The Donald Trump administration on Monday rolled out its full fiscal 2020 budget request for the Energy Department’s Office of Environmental Management, which faces a roughly $700 million funding decrease from the current level.
Overall, funding for the cleanup office would drop from almost $7.2 billion in fiscal 2019 to about $6.5 billion proposed for the budget year that begins Oct. 1. Defense environmental cleanup funding would decline from just over $6 billion to $5.5 billion; non-defense environmental cleanup would go from $310 million to $247 million; and Uranium Enrichment Decontamination and Decommissioning (UED&D) money would go from $841 million to $715 million.

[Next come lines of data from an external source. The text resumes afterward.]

# Fatty acid metabolism - Helicobacter pylori v225d
KEGG pathway hpv01212
Organism: Helicobacter pylori v225d (Prokaryotes > Bacteria > Campylobacterota > Helicobacter)
Only part of this genome's gene assignments is listed here.
Class: Pathway map

Fatty acid biosynthesis, elongation (module M00083, complete in this genome):
(1) Acetyl-[acyl-carrier protein] + Malonyl-[acyl-carrier protein] => Acetoacetyl-[acp]. Acetyl-[acyl-carrier protein] + Malonyl-[acyl-carrier protein] <=> Acetoacetyl-[acp] + CO2 + Acyl-carrier protein (R04355, EC 2.3.1.179). Catalysed by 3-oxoacyl-[acyl-carrier-protein] synthase II: fabF (HPV225_0564).
(2) Acetoacetyl-[acp] => (3R)-3-Hydroxybutanoyl-[acyl-carrier protein]. (3R)-3-Hydroxybutanoyl-[acyl-carrier protein] + NADP+ <=> Acetoacetyl-[acp] + NADPH + H+ (R04533, EC 1.1.1.100). Catalysed by 3-oxoacyl-[acyl-carrier protein] reductase: fabG (HPV225_0567).
(3) (3R)-3-Hydroxybutanoyl-[acyl-carrier protein] => But-2-enoyl-[acyl-carrier protein]. (3R)-3-Hydroxybutanoyl-[acyl-carrier protein] <=> But-2-enoyl-[acyl-carrier protein] + H2O (R04428, EC 4.2.1.59). Catalysed by 3-hydroxyacyl-[acyl-carrier-protein] dehydratase: fabZ (HPV225_1414).
(4) But-2-enoyl-[acyl-carrier protein] => Butyryl-[acp]. Butyryl-[acp] + NAD+ <=> But-2-enoyl-[acyl-carrier protein] + NADH + H+ (R04429, EC 1.3.1.9). Catalysed by enoyl-[acyl-carrier protein] reductase I: HPV225_0209. Alternatively: Butyryl-[acp] + NADP+ <=> But-2-enoyl-[acyl-carrier protein] + NADPH + H+ (R04430, EC 1.3.1.10). Catalysed by enoyl-[acyl-carrier protein] reductase I: HPV225_0209.
(5) Butyryl-[acp] + Malonyl-[acyl-carrier protein] => 3-Oxohexanoyl-[acp]. Butyryl-[acp] + Malonyl-[acyl-carrier protein] <=> 3-Oxohexanoyl-[acp] + CO2 + Acyl-carrier protein (R04952, EC 2.3.1.179). Catalysed by 3-oxoacyl-[acyl-carrier-protein] synthase II: fabF.
(6) 3-Oxohexanoyl-[acp] => (3R)-3-Hydroxyhexanoyl-[acyl-carrier protein]. (3R)-3-Hydroxyhexanoyl-[acyl-carrier protein] + NADP+ <=> 3-Oxohexanoyl-[acp] + NADPH + H+ (R04953, EC 1.1.1.100). Catalysed by 3-oxoacyl-[acyl-carrier protein] reductase: fabG.
(7) (3R)-3-Hydroxyhexanoyl-[acyl-carrier protein] => trans-Hex-2-enoyl-[acp]. (3R)-3-Hydroxyhexanoyl-[acyl-carrier protein] <=> trans-Hex-2-enoyl-[acp] + H2O (R04954, EC 4.2.1.59). Catalysed by 3-hydroxyacyl-[acyl-carrier-protein] dehydratase: fabZ.
(8) trans-Hex-2-enoyl-[acp] => Hexanoyl-[acp]. Hexanoyl-[acp] + NAD+ <=> trans-Hex-2-enoyl-[acp] + NADH + H+ (R04955, EC 1.3.1.9). Catalysed by enoyl-[acyl-carrier protein] reductase I: HPV225_0209. Alternatively: Hexanoyl-[acp] + NADP+ <=> trans-Hex-2-enoyl-[acp] + NADPH + H+ (R04956, EC 1.3.1.10). Catalysed by enoyl-[acyl-carrier protein] reductase I: HPV225_0209.
(9) Hexanoyl-[acp] + Malonyl-[acyl-carrier protein] => 3-Oxooctanoyl-[acp]. Hexanoyl-[acp] + Malonyl-[acyl-carrier protein] <=> 3-Oxooctanoyl-[acp] + CO2 + Acyl-carrier protein (R04957, EC 2.3.1.179). Catalysed by 3-oxoacyl-[acyl-carrier-protein] synthase II: fabF.
(10) 3-Oxooctanoyl-[acp] => (3R)-3-Hydroxyoctanoyl-[acyl-carrier protein]. (3R)-3-Hydroxyoctanoyl-[acyl-carrier protein] + NADP+ <=> 3-Oxooctanoyl-[acp] + NADPH + H+ (R04536, EC 1.1.1.100). Catalysed by 3-oxoacyl-[acyl-carrier protein] reductase: fabG.
(11) (3R)-3-Hydroxyoctanoyl-[acyl-carrier protein] => trans-Oct-2-enoyl-[acp]. (3R)-3-Hydroxyoctanoyl-[acyl-carrier protein] <=> trans-Oct-2-enoyl-[acp] + H2O (R04537, EC 4.2.1.59). Catalysed by 3-hydroxyacyl-[acyl-carrier-protein] dehydratase: fabZ.
(12) trans-Oct-2-enoyl-[acp] => Octanoyl-[acp]. Octanoyl-[acp] + NAD+ <=> trans-Oct-2-enoyl-[acp] + NADH + H+ (R04958, EC 1.3.1.9). Catalysed by enoyl-[acyl-carrier protein] reductase I: HPV225_0209. Alternatively: Octanoyl-[acp] + NADP+ <=> trans-Oct-2-enoyl-[acp] + NADPH + H+ (R04959, EC 1.3.1.10). Catalysed by enoyl-[acyl-carrier protein] reductase I: HPV225_0209.
(13) Octanoyl-[acp] + Malonyl-[acyl-carrier protein] => 3-Oxodecanoyl-[acp]. Octanoyl-[acp] + Malonyl-[acyl-carrier protein] <=> 3-Oxodecanoyl-[acp] + CO2 + Acyl-carrier protein (R04960, EC 2.3.1.179). Catalysed by 3-oxoacyl-[acyl-carrier-protein] synthase II: fabF.
(14) 3-Oxodecanoyl-[acp] => (3R)-3-Hydroxydecanoyl-[acyl-carrier protein]. (3R)-3-Hydroxydecanoyl-[acyl-carrier protein] + NADP+ <=> 3-Oxodecanoyl-[acp] + NADPH (R04534, EC 1.1.1.100). Catalysed by 3-oxoacyl-[acyl-carrier protein] reductase: fabG.
(15) (3R)-3-Hydroxydecanoyl-[acyl-carrier protein] => trans-Dec-2-enoyl-[acp]. (3R)-3-Hydroxydecanoyl-[acyl-carrier protein] <=> trans-Dec-2-enoyl-[acp] + H2O (R04535, EC 4.2.1.59). Catalysed by 3-hydroxyacyl-[acyl-carrier-protein] dehydratase: fabZ.
(16) trans-Dec-2-enoyl-[acp] => Decanoyl-[acp]. Decanoyl-[acp] + NAD+ <=> trans-Dec-2-enoyl-[acp] + NADH + H+ (R04961, EC 1.3.1.9). Catalysed by enoyl-[acyl-carrier protein] reductase I: HPV225_0209. Alternatively: Decanoyl-[acp] + NADP+ <=> trans-Dec-2-enoyl-[acp] + NADPH + H+ (R04962, EC 1.3.1.10). Catalysed by enoyl-[acyl-carrier protein] reductase I: HPV225_0209.
(17) Decanoyl-[acp] + Malonyl-[acyl-carrier protein] => 3-Oxododecanoyl-[acp]. Decanoyl-[acp] + Malonyl-[acyl-carrier protein] <=> 3-Oxododecanoyl-[acp] + CO2 + Acyl-carrier protein (R04963, EC 2.3.1.179). Catalysed by 3-oxoacyl-[acyl-carrier-protein] synthase II: fabF.
(18) 3-Oxododecanoyl-[acp] => (3R)-3-Hydroxydodecanoyl-[acyl-carrier protein]. (3R)-3-Hydroxydodecanoyl-[acyl-carrier protein] + NADP+ <=> 3-Oxododecanoyl-[acp] + NADPH + H+ (R04964, EC 1.1.1.100). Catalysed by 3-oxoacyl-[acyl-carrier protein] reductase: fabG.
(19) (3R)-3-Hydroxydodecanoyl-[acyl-carrier protein] => trans-Dodec-2-enoyl-[acp]. (3R)-3-Hydroxydodecanoyl-[acyl-carrier protein] <=> trans-Dodec-2-enoyl-[acp] + H2O (R04965, EC 4.2.1.59). Catalysed by 3-hydroxyacyl-[acyl-carrier-protein] dehydratase: fabZ.
(20) trans-Dodec-2-enoyl-[acp] => Dodecanoyl-[acyl-carrier protein]. Dodecanoyl-[acyl-carrier protein] + NAD+ <=> trans-Dodec-2-enoyl-[acp] + NADH + H+ (R04724, EC 1.3.1.9). Catalysed by enoyl-[acyl-carrier protein] reductase I: HPV225_0209. Alternatively: Dodecanoyl-[acyl-carrier protein] + NADP+ <=> trans-Dodec-2-enoyl-[acp] + NADPH + H+ (R04725, EC 1.3.1.10). Catalysed by enoyl-[acyl-carrier protein] reductase I: HPV225_0209.
(21) Dodecanoyl-[acyl-carrier protein] + Malonyl-[acyl-carrier protein] => 3-Oxotetradecanoyl-[acp]. Dodecanoyl-[acyl-carrier protein] + Malonyl-[acyl-carrier protein] <=> 3-Oxotetradecanoyl-[acp] + CO2 + Acyl-carrier protein (R04726, EC 2.3.1.179). Catalysed by 3-oxoacyl-[acyl-carrier-protein] synthase II: fabF.
(22) 3-Oxotetradecanoyl-[acp] => (3R)-3-Hydroxytetradecanoyl-[acyl-carrier protein]. (3R)-3-Hydroxytetradecanoyl-[acyl-carrier protein] + NADP+ <=> 3-Oxotetradecanoyl-[acp] + NADPH + H+ (R04566, EC 1.1.1.100). Catalysed by 3-oxoacyl-[acyl-carrier protein] reductase: fabG.
(23) (3R)-3-Hydroxytetradecanoyl-[acyl-carrier protein] => trans-Tetradec-2-enoyl-[acp]. (3R)-3-Hydroxytetradecanoyl-[acyl-carrier protein] <=> trans-Tetradec-2-enoyl-[acp] + H2O (R04568, EC 4.2.1.59). Catalysed by 3-hydroxyacyl-[acyl-carrier-protein] dehydratase: fabZ.
(24) trans-Tetradec-2-enoyl-[acp] => Tetradecanoyl-[acp]. Tetradecanoyl-[acp] + NAD+ <=> trans-Tetradec-2-enoyl-[acp] + NADH + H+ (R04966, EC 1.3.1.9). Catalysed by enoyl-[acyl-carrier protein] reductase I: HPV225_0209. Alternatively: Tetradecanoyl-[acp] + NADP+ <=> trans-Tetradec-2-enoyl-[acp] + NADPH + H+ (R04967, EC 1.3.1.10). Catalysed by enoyl-[acyl-carrier protein] reductase I: HPV225_0209.
(25) Tetradecanoyl-[acp] + Malonyl-[acyl-carrier protein] => 3-Oxohexadecanoyl-[acp]. Tetradecanoyl-[acp] + Malonyl-[acyl-carrier protein] <=> 3-Oxohexadecanoyl-[acp] + CO2 + Acyl-carrier protein (R04968, EC 2.3.1.179). Catalysed by 3-oxoacyl-[acyl-carrier-protein] synthase II: fabF.
(26) 3-Oxohexadecanoyl-[acp] => (3R)-3-Hydroxypalmitoyl-[acyl-carrier protein]. (3R)-3-Hydroxypalmitoyl-[acyl-carrier protein] + NADP+ <=> 3-Oxohexadecanoyl-[acp] + NADPH + H+ (R04543, EC 1.1.1.100). Catalysed by 3-oxoacyl-[acyl-carrier protein] reductase: fabG.
(27) (3R)-3-Hydroxypalmitoyl-[acyl-carrier protein] => trans-Hexadec-2-enoyl-[acp]. (3R)-3-Hydroxypalmitoyl-[acyl-carrier protein] <=> trans-Hexadec-2-enoyl-[acp] + H2O (R04544, EC 4.2.1.59). Catalysed by 3-hydroxyacyl-[acyl-carrier-protein] dehydratase: fabZ.
(28) trans-Hexadec-2-enoyl-[acp] => Hexadecanoyl-[acp]. Hexadecanoyl-[acp] + NAD+ <=> trans-Hexadec-2-enoyl-[acp] + NADH + H+ (R04969, EC 1.3.1.9). Catalysed by enoyl-[acyl-carrier protein] reductase I: HPV225_0209. Alternatively: Hexadecanoyl-[acp] + NADP+ <=> trans-Hexadec-2-enoyl-[acp] + NADPH + H+ (R04970, EC 1.3.1.10). Catalysed by enoyl-[acyl-carrier protein] reductase I: HPV225_0209.

Fatty acid biosynthesis, initiation (module M00082, complete in this genome):
(1) Acetyl-CoA => Malonyl-CoA. ATP + Acetyl-CoA + HCO3- <=> ADP + Orthophosphate + Malonyl-CoA (R00742, EC 6.4.1.2). Catalysed by acetyl-CoA carboxylase, biotin carboxylase subunit: accC (HPV225_1101); acetyl-CoA carboxylase carboxyl transferase subunit alpha: accA (HPV225_0563); acetyl-CoA carboxylase carboxyl transferase subunit beta: accD (HPV225_0977); acetyl-CoA carboxylase biotin carboxyl carrier protein: accB (HPV225_1100).
(2) Malonyl-CoA => Malonyl-[acyl-carrier protein]. Malonyl-CoA + Acyl-carrier protein <=> CoA + Malonyl-[acyl-carrier protein] (R01626, EC 2.3.1.39). Catalysed by [acyl-carrier-protein] S-malonyltransferase: fabD (HPV225_0098).
(3) From the substrate of step 1: Acetyl-CoA => Acetyl-[acyl-carrier protein]. Reaction R01624. No gene of this genome is placed on this step.
(4) Acetyl-[acyl-carrier protein] + Malonyl-[acyl-carrier protein] => Acetoacetyl-[acp]. Reaction R04355 (fabF), as in step 1 of module M00083.
  Alternative to steps 3-4: Acetyl-CoA + Malonyl-[acyl-carrier protein] => Acetoacetyl-[acp]. Acetyl-CoA + Malonyl-[acyl-carrier protein] <=> Acetoacetyl-[acp] + CoA + CO2 (R10707, EC 2.3.1.180). Catalysed by 3-oxoacyl-[acyl-carrier-protein] synthase III: fabH (HPV225_0216).

Further reactions:
  3-Oxohexanoyl-CoA <=> Butanoyl-CoA + Acetyl-CoA. Acetyl-CoA + Butanoyl-CoA <=> CoA + 3-Oxohexanoyl-CoA (R01177, EC 2.3.1.9). Catalysed by acetyl-CoA C-acetyltransferase: HPV225_0697.
  Acetoacetyl-CoA <=> Acetyl-CoA. 2 Acetyl-CoA <=> CoA + Acetoacetyl-CoA (R00238, EC 2.3.1.9). Catalysed by acetyl-CoA C-acetyltransferase: HPV225_0697.
  Hexadecanoyl-[acp] => 3-Oxostearoyl-[acp]. Hexadecanoyl-[acp] + Malonyl-[acyl-carrier protein] <=> 3-Oxostearoyl-[acp] + Acyl-carrier protein + CO2 (R07762, EC 2.3.1.179). Catalysed by 3-oxoacyl-[acyl-carrier-protein] synthase II: fabF.
  3-Oxostearoyl-[acp] => (3R)-3-Hydroxyoctadecanoyl-[acyl-carrier protein]. 3-Oxostearoyl-[acp] + NADPH + H+ <=> (3R)-3-Hydroxyoctadecanoyl-[acyl-carrier protein] + NADP+ (R07763, EC 1.1.1.100). Catalysed by 3-oxoacyl-[acyl-carrier protein] reductase: fabG.
  (3R)-3-Hydroxyoctadecanoyl-[acyl-carrier protein] => (2E)-Octadecenoyl-[acp]. (3R)-3-Hydroxyoctadecanoyl-[acyl-carrier protein] <=> (2E)-Octadecenoyl-[acp] + H2O (R07764, EC 2.3.1.-, 4.2.1.-). Catalysed by 3-hydroxyacyl-[acyl-carrier-protein] dehydratase: fabZ.
  (2E)-Octadecenoyl-[acp] => Octadecanoyl-[acyl-carrier protein]. (2E)-Octadecenoyl-[acp] + NADH + H+ <=> Octadecanoyl-[acyl-carrier protein] + NAD+ (R07765, EC 1.3.1.9). Catalysed by enoyl-[acyl-carrier protein] reductase I: HPV225_0209.

Modules complete in this genome:
  Fatty acid biosynthesis, initiation (M00082)
  Fatty acid biosynthesis, elongation (M00083)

The two field offices at DOE’s largest and most complex Cold War remediation location, the Hanford Site in Washington state, would see their combined budgets slashed by roughly $416 million.
Among other key sites
The Carlsbad Field Office in New Mexico, which oversees the Waste Isolation Pilot Plant (WIPP), would take a $5 million haircut, from $403 million to $398 million.
Funding for Idaho National Laboratory cleanup would drop almost $96 million, from $443 million to about $348 million.
The budget for environmental remediation at the Oak Ridge Site in Tennessee would drop by $217 million, $646 million to about $429 million.
Conversely, the Savannah River Site in South Carolina would enjoy a $91 million increase from roughly $1.55 billion to $1.64 billion, including a $47 million uptick in tank waste management funding.
Energy Secretary Rick Perry is scheduled to appear before the House and Senate Appropriations energy and water development subcommittees today and Wednesday to discuss the $31.7 billion agency budget.